Work out how many lines of the material below mention the word "Isocitrate"; reply with the number only.
Source information Start Marker
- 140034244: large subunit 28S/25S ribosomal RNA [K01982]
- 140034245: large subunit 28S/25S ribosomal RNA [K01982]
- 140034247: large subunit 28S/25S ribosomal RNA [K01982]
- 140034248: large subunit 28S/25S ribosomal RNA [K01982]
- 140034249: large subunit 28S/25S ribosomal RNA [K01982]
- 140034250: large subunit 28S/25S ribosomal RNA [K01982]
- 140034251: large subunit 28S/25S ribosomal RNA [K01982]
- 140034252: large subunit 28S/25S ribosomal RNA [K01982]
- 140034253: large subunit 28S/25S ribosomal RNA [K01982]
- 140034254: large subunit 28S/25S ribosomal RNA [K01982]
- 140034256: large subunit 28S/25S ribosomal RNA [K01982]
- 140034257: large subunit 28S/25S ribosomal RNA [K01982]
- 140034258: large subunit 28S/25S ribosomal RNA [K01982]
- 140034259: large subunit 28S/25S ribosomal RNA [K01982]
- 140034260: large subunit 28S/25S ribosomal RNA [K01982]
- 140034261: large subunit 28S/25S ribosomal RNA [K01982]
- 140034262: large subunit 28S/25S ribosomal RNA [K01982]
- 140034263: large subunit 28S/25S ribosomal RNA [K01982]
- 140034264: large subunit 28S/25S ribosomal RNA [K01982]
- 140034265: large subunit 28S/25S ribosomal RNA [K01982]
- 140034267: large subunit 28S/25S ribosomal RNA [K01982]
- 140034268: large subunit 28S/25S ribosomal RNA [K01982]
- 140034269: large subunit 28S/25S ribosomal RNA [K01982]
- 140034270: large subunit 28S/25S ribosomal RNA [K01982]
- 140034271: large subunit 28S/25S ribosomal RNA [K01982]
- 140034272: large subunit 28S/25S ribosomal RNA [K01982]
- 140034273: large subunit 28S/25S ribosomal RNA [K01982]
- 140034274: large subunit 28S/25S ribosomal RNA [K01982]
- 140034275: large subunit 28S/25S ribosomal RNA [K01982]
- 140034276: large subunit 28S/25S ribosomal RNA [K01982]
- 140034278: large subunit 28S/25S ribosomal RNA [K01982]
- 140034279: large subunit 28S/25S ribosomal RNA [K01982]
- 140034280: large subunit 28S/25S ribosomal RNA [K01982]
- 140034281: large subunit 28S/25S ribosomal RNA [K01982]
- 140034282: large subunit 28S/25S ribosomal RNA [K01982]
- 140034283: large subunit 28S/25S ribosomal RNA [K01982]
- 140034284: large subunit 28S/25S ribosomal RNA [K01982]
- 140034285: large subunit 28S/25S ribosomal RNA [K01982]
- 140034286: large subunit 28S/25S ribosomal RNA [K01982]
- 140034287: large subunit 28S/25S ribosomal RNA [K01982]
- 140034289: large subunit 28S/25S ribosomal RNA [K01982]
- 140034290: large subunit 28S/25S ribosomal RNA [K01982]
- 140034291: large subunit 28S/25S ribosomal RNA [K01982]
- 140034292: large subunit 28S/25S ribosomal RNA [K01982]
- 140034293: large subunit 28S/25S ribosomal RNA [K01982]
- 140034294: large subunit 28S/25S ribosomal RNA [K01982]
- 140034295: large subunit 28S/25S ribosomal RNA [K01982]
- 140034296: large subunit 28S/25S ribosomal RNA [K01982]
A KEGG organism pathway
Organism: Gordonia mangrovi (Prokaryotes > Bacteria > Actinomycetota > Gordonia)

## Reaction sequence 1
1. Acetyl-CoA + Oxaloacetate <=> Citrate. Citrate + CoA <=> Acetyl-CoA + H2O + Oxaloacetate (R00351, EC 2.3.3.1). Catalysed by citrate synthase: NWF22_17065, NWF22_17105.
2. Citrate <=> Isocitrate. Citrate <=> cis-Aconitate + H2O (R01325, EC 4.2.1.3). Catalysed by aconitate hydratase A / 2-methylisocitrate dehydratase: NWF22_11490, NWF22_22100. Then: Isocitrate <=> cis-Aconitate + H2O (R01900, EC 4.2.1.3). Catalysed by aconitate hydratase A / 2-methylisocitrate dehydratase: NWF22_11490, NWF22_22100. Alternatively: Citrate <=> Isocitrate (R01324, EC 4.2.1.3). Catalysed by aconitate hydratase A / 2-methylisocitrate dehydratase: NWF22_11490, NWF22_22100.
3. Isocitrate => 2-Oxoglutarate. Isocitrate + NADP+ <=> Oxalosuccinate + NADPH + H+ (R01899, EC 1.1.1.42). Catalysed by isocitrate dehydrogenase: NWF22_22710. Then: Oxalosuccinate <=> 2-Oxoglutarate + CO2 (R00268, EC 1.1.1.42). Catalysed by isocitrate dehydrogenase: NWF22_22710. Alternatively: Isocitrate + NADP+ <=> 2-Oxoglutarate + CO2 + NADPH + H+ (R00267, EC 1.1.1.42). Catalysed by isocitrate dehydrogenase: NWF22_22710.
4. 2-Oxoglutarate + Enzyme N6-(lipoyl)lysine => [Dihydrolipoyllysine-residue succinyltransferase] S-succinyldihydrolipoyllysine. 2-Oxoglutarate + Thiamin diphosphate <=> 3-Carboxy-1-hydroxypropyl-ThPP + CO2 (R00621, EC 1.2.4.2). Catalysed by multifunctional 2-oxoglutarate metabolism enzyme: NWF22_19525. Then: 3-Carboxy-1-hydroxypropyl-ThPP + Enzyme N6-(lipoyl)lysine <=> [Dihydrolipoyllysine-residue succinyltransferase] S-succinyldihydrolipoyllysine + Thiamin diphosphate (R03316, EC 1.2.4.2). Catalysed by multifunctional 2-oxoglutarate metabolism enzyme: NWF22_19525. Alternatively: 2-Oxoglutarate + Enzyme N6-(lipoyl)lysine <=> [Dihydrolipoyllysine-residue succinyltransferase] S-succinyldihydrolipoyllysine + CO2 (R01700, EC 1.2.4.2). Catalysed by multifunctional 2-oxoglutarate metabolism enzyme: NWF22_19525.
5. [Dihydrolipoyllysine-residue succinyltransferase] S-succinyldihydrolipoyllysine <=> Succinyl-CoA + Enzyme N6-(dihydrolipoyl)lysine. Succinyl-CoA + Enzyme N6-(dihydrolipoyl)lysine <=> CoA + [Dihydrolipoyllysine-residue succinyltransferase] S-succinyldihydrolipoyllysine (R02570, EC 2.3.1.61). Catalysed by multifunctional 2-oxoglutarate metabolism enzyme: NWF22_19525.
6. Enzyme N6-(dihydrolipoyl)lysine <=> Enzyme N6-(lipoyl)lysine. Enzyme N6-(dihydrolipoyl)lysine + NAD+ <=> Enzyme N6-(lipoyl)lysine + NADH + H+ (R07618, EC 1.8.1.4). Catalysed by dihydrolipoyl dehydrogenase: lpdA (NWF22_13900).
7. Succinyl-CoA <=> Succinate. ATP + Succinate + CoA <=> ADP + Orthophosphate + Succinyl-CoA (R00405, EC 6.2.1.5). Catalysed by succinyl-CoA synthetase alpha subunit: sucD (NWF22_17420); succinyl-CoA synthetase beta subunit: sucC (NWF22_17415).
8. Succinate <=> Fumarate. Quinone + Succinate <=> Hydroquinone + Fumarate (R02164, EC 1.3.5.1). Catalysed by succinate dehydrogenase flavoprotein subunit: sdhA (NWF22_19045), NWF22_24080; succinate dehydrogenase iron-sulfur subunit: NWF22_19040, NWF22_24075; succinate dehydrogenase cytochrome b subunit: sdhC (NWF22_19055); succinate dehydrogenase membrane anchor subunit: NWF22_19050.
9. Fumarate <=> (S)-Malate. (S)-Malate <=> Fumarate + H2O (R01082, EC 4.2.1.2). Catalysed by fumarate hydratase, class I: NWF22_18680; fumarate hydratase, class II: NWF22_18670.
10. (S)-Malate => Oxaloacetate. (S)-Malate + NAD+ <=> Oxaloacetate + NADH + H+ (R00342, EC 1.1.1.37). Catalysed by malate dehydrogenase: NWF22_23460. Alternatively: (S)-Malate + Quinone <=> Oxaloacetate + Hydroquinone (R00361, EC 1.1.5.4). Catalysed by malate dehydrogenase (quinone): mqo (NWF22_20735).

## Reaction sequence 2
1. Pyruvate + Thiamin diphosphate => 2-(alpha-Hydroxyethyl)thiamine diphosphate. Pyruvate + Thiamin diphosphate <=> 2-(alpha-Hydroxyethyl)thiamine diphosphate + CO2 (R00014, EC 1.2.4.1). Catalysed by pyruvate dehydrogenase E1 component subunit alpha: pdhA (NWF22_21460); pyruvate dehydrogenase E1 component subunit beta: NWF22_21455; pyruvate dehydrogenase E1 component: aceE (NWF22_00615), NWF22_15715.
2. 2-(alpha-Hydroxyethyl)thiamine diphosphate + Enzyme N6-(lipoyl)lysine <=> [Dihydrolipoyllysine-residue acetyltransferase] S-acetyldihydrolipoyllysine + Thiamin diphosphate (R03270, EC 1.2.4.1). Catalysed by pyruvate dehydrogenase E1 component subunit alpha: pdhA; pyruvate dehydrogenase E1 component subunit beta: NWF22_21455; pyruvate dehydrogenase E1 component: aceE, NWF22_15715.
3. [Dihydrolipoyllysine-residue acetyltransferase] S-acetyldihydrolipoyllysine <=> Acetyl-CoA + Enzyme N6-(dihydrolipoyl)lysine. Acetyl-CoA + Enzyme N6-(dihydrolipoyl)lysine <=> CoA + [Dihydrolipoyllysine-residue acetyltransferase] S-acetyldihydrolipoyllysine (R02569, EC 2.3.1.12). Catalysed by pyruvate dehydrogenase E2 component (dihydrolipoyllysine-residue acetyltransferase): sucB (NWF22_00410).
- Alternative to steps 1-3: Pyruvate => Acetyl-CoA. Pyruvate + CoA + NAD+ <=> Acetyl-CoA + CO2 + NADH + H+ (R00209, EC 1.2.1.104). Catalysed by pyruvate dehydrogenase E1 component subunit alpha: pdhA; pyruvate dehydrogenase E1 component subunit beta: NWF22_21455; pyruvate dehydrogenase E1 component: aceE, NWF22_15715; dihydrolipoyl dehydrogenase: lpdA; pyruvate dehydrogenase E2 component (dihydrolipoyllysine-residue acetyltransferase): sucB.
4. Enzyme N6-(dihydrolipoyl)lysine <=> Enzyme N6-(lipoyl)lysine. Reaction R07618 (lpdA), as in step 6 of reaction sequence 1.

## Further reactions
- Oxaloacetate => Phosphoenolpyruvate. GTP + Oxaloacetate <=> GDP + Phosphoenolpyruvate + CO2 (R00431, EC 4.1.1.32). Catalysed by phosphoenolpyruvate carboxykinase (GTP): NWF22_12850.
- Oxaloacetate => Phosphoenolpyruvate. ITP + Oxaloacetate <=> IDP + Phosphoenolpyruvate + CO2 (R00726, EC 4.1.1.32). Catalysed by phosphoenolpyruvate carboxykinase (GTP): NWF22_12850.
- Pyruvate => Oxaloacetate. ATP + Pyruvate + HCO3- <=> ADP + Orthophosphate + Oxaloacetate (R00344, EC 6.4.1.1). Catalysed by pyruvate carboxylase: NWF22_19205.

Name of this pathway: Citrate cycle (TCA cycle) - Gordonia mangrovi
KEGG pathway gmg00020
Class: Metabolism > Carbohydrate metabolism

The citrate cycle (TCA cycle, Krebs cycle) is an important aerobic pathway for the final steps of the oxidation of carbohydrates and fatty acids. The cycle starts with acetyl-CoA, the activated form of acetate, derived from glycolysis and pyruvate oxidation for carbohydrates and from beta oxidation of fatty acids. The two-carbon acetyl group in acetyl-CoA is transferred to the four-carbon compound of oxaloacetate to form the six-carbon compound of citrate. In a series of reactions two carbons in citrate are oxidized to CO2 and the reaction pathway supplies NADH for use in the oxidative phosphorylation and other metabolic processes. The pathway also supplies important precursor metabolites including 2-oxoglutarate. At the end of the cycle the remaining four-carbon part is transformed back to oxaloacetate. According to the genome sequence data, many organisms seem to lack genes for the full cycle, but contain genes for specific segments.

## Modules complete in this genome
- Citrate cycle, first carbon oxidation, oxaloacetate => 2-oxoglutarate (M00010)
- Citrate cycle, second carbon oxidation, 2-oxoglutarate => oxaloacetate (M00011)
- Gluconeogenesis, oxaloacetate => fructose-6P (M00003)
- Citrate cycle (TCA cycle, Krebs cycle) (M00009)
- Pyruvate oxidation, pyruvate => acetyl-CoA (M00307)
Source information End Marker
_Result_
2